The aforementioned problems and needs are addressed by a semiconductor device that comprises a semiconductor substrate, a source region and a drain region formed in the semiconductor substrate, with a channel region of the semiconductor substrate extending between the source region and the drain region, a floating gate disposed over and insulated from a first portion of the channel region, a select gate disposed over and insulated from a second portion of the channel region, and a coupling gate having a first portion disposed over and insulated from the source region and laterally adjacent to a side surface of the floating gate, and a second portion disposed over and insulated from an upper surface of the floating gate, wherein the coupling gate is insulated from the source region and from the floating gate by an insulation layer having a uniform thickness between the first portion of the coupling gate and the source region, the first portion of the coupling gate and the side surface of the floating gate, and the second portion of the coupling gate and the upper surface of the floating gate.

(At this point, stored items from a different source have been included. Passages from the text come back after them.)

[Further reactions]
* L-Aspartate 4-semialdehyde => (2S,4S)-4-Hydroxy-2,3,4,5-tetrahydrodipicolinate. L-Aspartate 4-semialdehyde + Pyruvate <=> (2S,4S)-4-Hydroxy-2,3,4,5-tetrahydrodipicolinate + H2O (R10147, EC 4.3.3.7). Catalysed by 4-hydroxy-tetrahydrodipicolinate synthase: PYWP30_01945.
* N-Succinyl-LL-2,6-diaminoheptanedioate => LL-2,6-Diaminoheptanedioate. N-Succinyl-LL-2,6-diaminoheptanedioate + H2O <=> Succinate + LL-2,6-Diaminoheptanedioate (R02734, EC 3.5.1.18). Catalysed by succinyl-diaminopimelate desuccinylase: PYWP30_01575.
* L-Threonine => 2-Oxobutanoate. L-Threonine <=> 2-Oxobutanoate + Ammonia (R00996, EC 4.3.1.19). Catalysed by threonine dehydratase: PYWP30_01560.
* L-Methionine => S-Adenosyl-L-methionine. Orthophosphate + Diphosphate + S-Adenosyl-L-methionine <=> ATP + L-Methionine + H2O (R00177, EC 2.5.1.6). Catalysed by S-adenosylmethionine synthetase: PYWP30_02237.
* D-Fructose 1,6-bisphosphate <=> D-Glyceraldehyde 3-phosphate. D-Fructose 1,6-bisphosphate <=> Glycerone phosphate + D-Glyceraldehyde 3-phosphate (R01068, EC 4.1.2.13). Catalysed by fructose 1,6-bisphosphate aldolase/phosphatase: PYWP30_00144.
* (S)-1-Pyrroline-5-carboxylate => L-Proline. L-Proline + NADP+ <=> (S)-1-Pyrroline-5-carboxylate + NADPH + H+ (R01251, EC 1.5.1.2). Catalysed by pyrroline-5-carboxylate reductase: PYWP30_00858.
* Prephenate => Phenylpyruvate. Prephenate <=> Phenylpyruvate + H2O + CO2 (R01373, EC 4.2.1.51). Catalysed by prephenate dehydratase: PYWP30_00114.
* Phenylpyruvate => L-Phenylalanine. L-Phenylalanine + 2-Oxoglutarate <=> Phenylpyruvate + L-Glutamate (R00694, EC 2.6.1.1, 2.6.1.9). Catalysed by aspartate aminotransferase: PYWP30_00887, PYWP30_01495; histidinol-phosphate aminotransferase: PYWP30_00134, PYWP30_00168.
* Prephenate => 3-(4-Hydroxyphenyl)pyruvate. Prephenate + NAD+ <=> 3-(4-Hydroxyphenyl)pyruvate + CO2 + NADH + H+ (R01728, EC 1.3.1.12). Catalysed by prephenate dehydrogenase: PYWP30_00875.
* 3-(4-Hydroxyphenyl)pyruvate => L-Tyrosine. L-Tyrosine + 2-Oxoglutarate <=> 3-(4-Hydroxyphenyl)pyruvate + L-Glutamate (R00734, EC 2.6.1.1, 2.6.1.9). Catalysed by aspartate aminotransferase: PYWP30_00887, PYWP30_01495; histidinol-phosphate aminotransferase: PYWP30_00134, PYWP30_00168.
* L-Arogenate => L-Phenylalanine. L-Arogenate <=> L-Phenylalanine + H2O + CO2 (R00691, EC 4.2.1.51). Catalysed by prephenate dehydratase: PYWP30_00114.
* D-Ribose 5-phosphate => 5-Phospho-alpha-D-ribose 1-diphosphate. ATP + D-Ribose 5-phosphate <=> AMP + 5-Phospho-alpha-D-ribose 1-diphosphate (R01049, EC 2.7.6.1). Catalysed by ribose-phosphate pyrophosphokinase: PYWP30_01866.
* 3-Methyl-2-oxobutanoic acid => alpha-Isopropylmalate. alpha-Isopropylmalate + CoA <=> Acetyl-CoA + 3-Methyl-2-oxobutanoic acid + H2O (R01213, EC 2.3.3.13). Catalysed by 2-isopropylmalate synthase: PYWP30_00483, PYWP30_00912, PYWP30_00915.
* alpha-Isopropylmalate => (2R,3S)-3-Isopropylmalate. (2R,3S)-3-Isopropylmalate <=> alpha-Isopropylmalate (R10170, EC 4.2.1.33). Catalysed by 3-isopropylmalate/(R)-2-methylmalate dehydratase large subunit: PYWP30_00910; 3-isopropylmalate/(R)-2-methylmalate dehydratase small subunit: PYWP30_00914.
* (2R,3S)-3-Isopropylmalate => 4-Methyl-2-oxopentanoate. (2R,3S)-3-Isopropylmalate + NAD+ <=> 4-Methyl-2-oxopentanoate + CO2 + NADH + H+ (R10052, EC 1.1.1.85). Catalysed by 3-isopropylmalate dehydrogenase: PYWP30_00916.
* L-Aspartate <=> Oxaloacetate. L-Aspartate + 2-Oxoglutarate <=> Oxaloacetate + L-Glutamate (R00355, EC 2.6.1.1). Catalysed by aspartate aminotransferase: PYWP30_00887, PYWP30_01495.
* L-Aspartate => L-Asparagine. ATP + L-Aspartate + L-Glutamine + H2O <=> AMP + Diphosphate + L-Asparagine + L-Glutamate (R00578, EC 6.3.5.4). Catalysed by asparagine synthase (glutamine-hydrolysing): PYWP30_00403.
* L-Glutamate => L-Glutamine. ATP + L-Glutamate + Ammonia <=> ADP + Orthophosphate + L-Glutamine (R00253, EC 6.3.1.2). Catalysed by glutamine synthetase: PYWP30_00919.
* L-Glutamine => L-Glutamate. 2 L-Glutamate + NADP+ <=> L-Glutamine + 2-Oxoglutarate + NADPH + H+ (R00114, EC 1.4.1.13). Catalysed by glutamate synthase (NADPH) small chain: PYWP30_01847.
* Glycine <=> L-Serine. 5,10-Methylenetetrahydrofolate + Glycine + H2O <=> Tetrahydrofolate + L-Serine (R00945, EC 2.1.2.1). Catalysed by glycine hydroxymethyltransferase: PYWP30_00050.
* L-Serine => Pyruvate. L-Serine <=> Pyruvate + Ammonia (R00220, EC 4.3.1.19). Catalysed by threonine dehydratase: PYWP30_01560.
* (S)-1-Pyrroline-5-carboxylate => L-Proline. L-Proline + NAD+ <=> (S)-1-Pyrroline-5-carboxylate + NADH + H+ (R01248, EC 1.5.1.2). Catalysed by pyrroline-5-carboxylate reductase: PYWP30_00858.
* L-Histidinol => L-Histidine. L-Histidinol + 2 NAD+ + H2O <=> L-Histidine + 2 NADH + 2 H+ (R01158, EC 1.1.1.23). Catalysed by histidinol dehydrogenase: PYWP30_00172.
* L-Leucine <=> 4-Methyl-2-oxopentanoate. L-Leucine + 2-Oxoglutarate <=> 4-Methyl-2-oxopentanoate + L-Glutamate (R01090, EC 2.6.1.42). Catalysed by branched-chain amino acid aminotransferase: PYWP30_01667.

A method of forming a semiconductor device comprises forming a source region and a drain region in a semiconductor substrate, with a channel region of the semiconductor substrate extending between the source region and the drain region, forming a floating gate disposed over and insulated from a first portion of the channel region, forming an insulation layer having a uniform thickness on the semiconductor substrate over the source region and over a second portion of the channel region, on a side surface of the floating gate, and on an upper surface of the floating gate, forming a select gate disposed over a second portion of the channel region, wherein the select gate is insulated from the second portion of the channel region by the insulation layer, and forming a coupling gate having a first portion disposed over the source region and laterally adjacent to the side surface of the floating gate, and a second portion disposed over the upper surface of the floating gate, wherein the coupling gate is insulated from the source region and from the floating gate by the insulation layer having the uniform thickness between the first portion of the coupling gate and the source region, the first portion of the coupling gate and the side surface of the floating gate, and the second portion of the coupling gate and the upper surface of the floating gate.

Other objects and features of the present disclosure will become apparent by a review of the specification, claims and appended figures.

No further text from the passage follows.